Typically, a SPAC must complete a business combination transaction within a specific timeframe or it must be liquidated. CorpFin reminds SPACs that as they near the end of the specified timeframe, their available options may narrow, allowing acquisition targets significant leverage in negotiating acquisition terms. Accordingly, SPACs should consider disclosing the following information related to completing a business combination:
- Financial incentives of SPAC sponsors, directors, and officers, as well as losses that those parties might incur if the SPAC does not complete a business combination transaction
- The amount of control that the SPAC’s sponsors, directors, officers, and affiliates exercise over the approval of a business combination
- Whether and, if so, how the SPAC may amend provisions in its governing instruments or extend its timeframe to complete a business combination
- Balanced disclosure of prior SPAC experience by the sponsors, directors, officers, or affiliates
The guidance states that if the underwriter of the IPO elects to defer its compensation until the closing of the business combination transaction, the SPAC should consider disclosing (1) any additional services that the underwriter may provide, (2) whether compensation for the additional services is conditioned on the completion of the business transaction, and (3) any conflicts of interest the underwriter might experience in providing the additional services given the deferred compensation.
Generally, the economic terms of investments by the SPAC’s sponsors, directors, officers, and affiliates are different from those of the SPAC’s public shareholders. SPACs should consider disclosing the following information related to the financial incentives of their sponsors, directors, and officers:
- Securities owned, including the price paid; concurrent offerings of securities; and the difference between the price of securities previously sold and the IPO price
- Conflicts of interest as a result of securities ownership, compensation arrangements, and relationships with affiliated entities
- Compensation terms, including contingent compensation
Similarly to the economic investments, the terms of securities issued to SPAC sponsors are generally different from the terms of securities issued to the public, and may provide the sponsor with substantial control. This practice could be the same for securities sold in private offerings compared to those securities sold in the SPAC’s IPO. When a SPAC does issue such securities, it should consider disclosing (1) the terms of the securities held by its sponsors, directors, officers, and affiliates compared to the terms of the public shareholders’ securities, including the terms of any convertible debt and the risks to public shareholders; (2) whether the SPAC plans to obtain or has obtained additional funding and how the securities will differ; and (3) the terms of a forward purchase agreement and its impact on other shareholders.
Grant Thornton Insight:
While the concept of becoming a public company by merging with a SPAC is not new, there is currently growing interest in the practice. As noted by SPAC Analytics, total U.S. IPO proceeds from SPACs increased from 19 percent in 2019 to 46 percent in 2020.

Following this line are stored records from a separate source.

Vitamin B6 metabolism
1. Pyridoxine oxidase, EC 1.4.3.5
   O2 + Pyridoxine → Hydrogen peroxide + Pyridoxal  (cytosol)
   Genes: WP_025742082.1

Pyridoxine Metabolism
1. Pyridoxal oxidase, EC 1.4.3.5
   2 Hydrogen peroxide + Pyridoxamine → 2 H2O + Ammonium + 0.5 O2 + Pyridoxal  (cytosol)
   Genes: WP_025742082.1

Cofactor Metabolism
1. SHCHCS
   Isochorismate + Succinic semialdehyde → 2-Succinyl-6-hydroxy-2,4-cyclohexadiene-1-carboxylate + Pyruvate  (cytosol)

Oxidoreduction of electron transfer metabolites
1. Succinyl-coA reductase (NADPH), EC 1.2.1.76
   H+ + NADPH + Succinyl-CoA ⇌ CoA + NADP+ + Succinic semialdehyde  (cytosol)

Lipopolysaccharide biosynthesis
1. DTDP-4-dehydrorhamnose reductase, EC 1.1.1.133
   DTDP-L-rhamnose + NADP+ ⇌ DTDP-4-dehydro-6-deoxy-L-mannose + H+ + NADPH  (cytosol)
   Genes: WP_081740540.1

Cofactor and Prosthetic Group Metabolism
1. Hydrogen peroxide reductase (thioredoxin), EC 1.11.1.16
   Hydrogen peroxide + Reduced thioredoxin → 2 H2O + Oxidized thioredoxin  (cytosol)
   Genes: WP_025742348.1 and WP_025743817.1

Tryptophan metabolism
1. Tryptophan transaminase, EC 2.6.1.27
   2-Oxoglutarate + L-Tryptophan ⇌ L-Glutamate + Indolepyruvate  (cytosol)
   Genes: WP_025741824.1

Xylan Metabolism
1. Xylanase (endo-acting) (extracellular)
   H2O + Xylan (12 backbone units, 3 glcur side chain) → Xylan (4 backbone units, 1 glcur side chain) + Xylan (8 backbone units, 2 glcur side chain)  (extracellular space)
   Genes: WP_025741393.1 or WP_025741634.1
2. Xylanase (endo-acting) (extracellular)
   H2O + Xylan (8 backbone units, 2 glcur side chain) → 2 Xylan (4 backbone units, 1 glcur side chain)  (extracellular space)
   Genes: WP_025741393.1 or WP_025741634.1
# Protein modification > phosphorylation > CMGC protein kinase superfamily > CDK protein kinase families > protein kinase (CDKF/CDK20)

Organism: Oryza brachyantha
Source: MapMan bin assignment (PLAZA 5.0)

Genes assigned to this bin (1):
- LOC102707410 (cyclin-dependent kinase F-1)

Identifier: 18.4.3.1.6
Parent terms: is a Protein modification > phosphorylation > CMGC protein kinase superfamily > CDK protein kinase families
Organism: Allomuricauda ruestringensis DSM 13258. Proteins placed by automatic annotation (unreviewed entries).

Sub-pathway: sirohydrochlorin from precorrin-2
Step 1 of 1: precorrin-2 dehydrogenase (EC 1.3.1.76). Genes: Murru_1681 (G2PIK7)
  precorrin-2 + NAD(+) = sirohydrochlorin + NADH + 2 H(+) [RHEA:15613]

Pathway: siroheme biosynthesis (porphyrin-containing compound metabolism) in Allomuricauda ruestringensis DSM 13258.
Organism: Candidatus Ruthia endofausta. Proteins placed by automatic annotation (unreviewed entries).

Sub-pathway: precorrin-2 from uroporphyrinogen III
Step 1 of 1: uroporphyrinogen-III C-methyltransferase (EC 2.1.1.107); sirohydrochlorin ferrochelatase (EC 4.99.1.4); precorrin-2 dehydrogenase (EC 1.3.1.76). Genes: cobA (HUE58_00770, A0A6N0HN32)
  uroporphyrinogen III + 2 S-adenosyl-L-methionine = precorrin-2 + 2 S-adenosyl-L-homocysteine + H(+) [RHEA:32459]
  siroheme + 2 H(+) = sirohydrochlorin + Fe(2+) [RHEA:24360]
  precorrin-2 + NAD(+) = sirohydrochlorin + NADH + 2 H(+) [RHEA:15613]

Pathway: siroheme biosynthesis (porphyrin-containing compound metabolism) in Candidatus Ruthia endofausta.
Siroheme biosynthesis in Alteriqipengyuania lutimaris

Class: Porphyrin-containing compound metabolism. Proteins placed by automatic annotation (unreviewed entries).

Sub-pathway: sirohydrochlorin from precorrin-2
Step 1 of 1: precorrin-2 dehydrogenase (EC 1.3.1.76). Genes: DL238_08425 (A0A395LPX5)
  precorrin-2 + NAD(+) = sirohydrochlorin + NADH + 2 H(+) [RHEA:15613]

Not placed at a step:
Other members. Genes: cobA (DL238_08285, A0A395LKR4)
Organism: Streptomonospora salina. Proteins placed by automatic annotation (unreviewed entries).

Sub-pathway: sirohydrochlorin from precorrin-2
Step 1 of 1: precorrin-2 dehydrogenase (EC 1.3.1.76). Genes: HNR25_004039 (A0A841EHI5)
  precorrin-2 + NAD(+) = sirohydrochlorin + NADH + 2 H(+) [RHEA:15613]

Pathway: siroheme biosynthesis (porphyrin-containing compound metabolism) in Streptomonospora salina.
Siroheme biosynthesis in Parazoarcus communis

Class: Porphyrin-containing compound metabolism. Proteins placed by automatic annotation (unreviewed entries).

Other members. Genes: cobA (CEW83_06750, A0A2U8GN85), cobA (CEW83_17900, A0A2U8GT38), cobA (CEW83_19150, A0A2U8GUH3)
Siroheme biosynthesis in Christiangramia flava JLT2011

Class: Porphyrin-containing compound metabolism. Proteins placed by automatic annotation (unreviewed entries).

Sub-pathway: sirohydrochlorin from precorrin-2
Step 1 of 1: precorrin-2 dehydrogenase (EC 1.3.1.76). Genes: GRFL_2109 (A0A1L7I6M5)
  precorrin-2 + NAD(+) = sirohydrochlorin + NADH + 2 H(+) [RHEA:15613]
Organism: Cohnella luojiensis. Proteins placed by automatic annotation (unreviewed entries).

Sub-pathway: sirohydrochlorin from precorrin-2
Step 1 of 1: precorrin-2 dehydrogenase (EC 1.3.1.76). Genes: E2980_02570 (A0A4Y8M788)
  precorrin-2 + NAD(+) = sirohydrochlorin + NADH + 2 H(+) [RHEA:15613]

Pathway: siroheme biosynthesis (porphyrin-containing compound metabolism) in Cohnella luojiensis.
Siroheme biosynthesis in Rhodoferax koreensis

Class: Porphyrin-containing compound metabolism. Proteins placed by automatic annotation (unreviewed entries).

Other members. Genes: RD110_16400 (A0A1P8K430)
Siroheme biosynthesis in Belliella baltica DSM 15883

Class: Porphyrin-containing compound metabolism. Proteins placed by automatic annotation (unreviewed entries).

Sub-pathway: sirohydrochlorin from precorrin-2
Step 1 of 1: precorrin-2 dehydrogenase (EC 1.3.1.76). Genes: Belba_0691 (I3Z278)
  precorrin-2 + NAD(+) = sirohydrochlorin + NADH + 2 H(+) [RHEA:15613]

Former SEC Chairman Jay Clayton as well as other SEC staff have recently commented on the increase in SPAC activity. The disclosure considerations raised in the new guidance are consistent with Mr. Clayton’s October 2020 public remarks, in which he highlighted the importance of good disclosures regarding the motivations of those involved in the transaction and particularly the compensation and incentives of the sponsors.
Given the complexity of SPAC-related transactions, we encourage companies planning a SPAC IPO or planning to merge with a SPAC to consult with qualified securities counsel.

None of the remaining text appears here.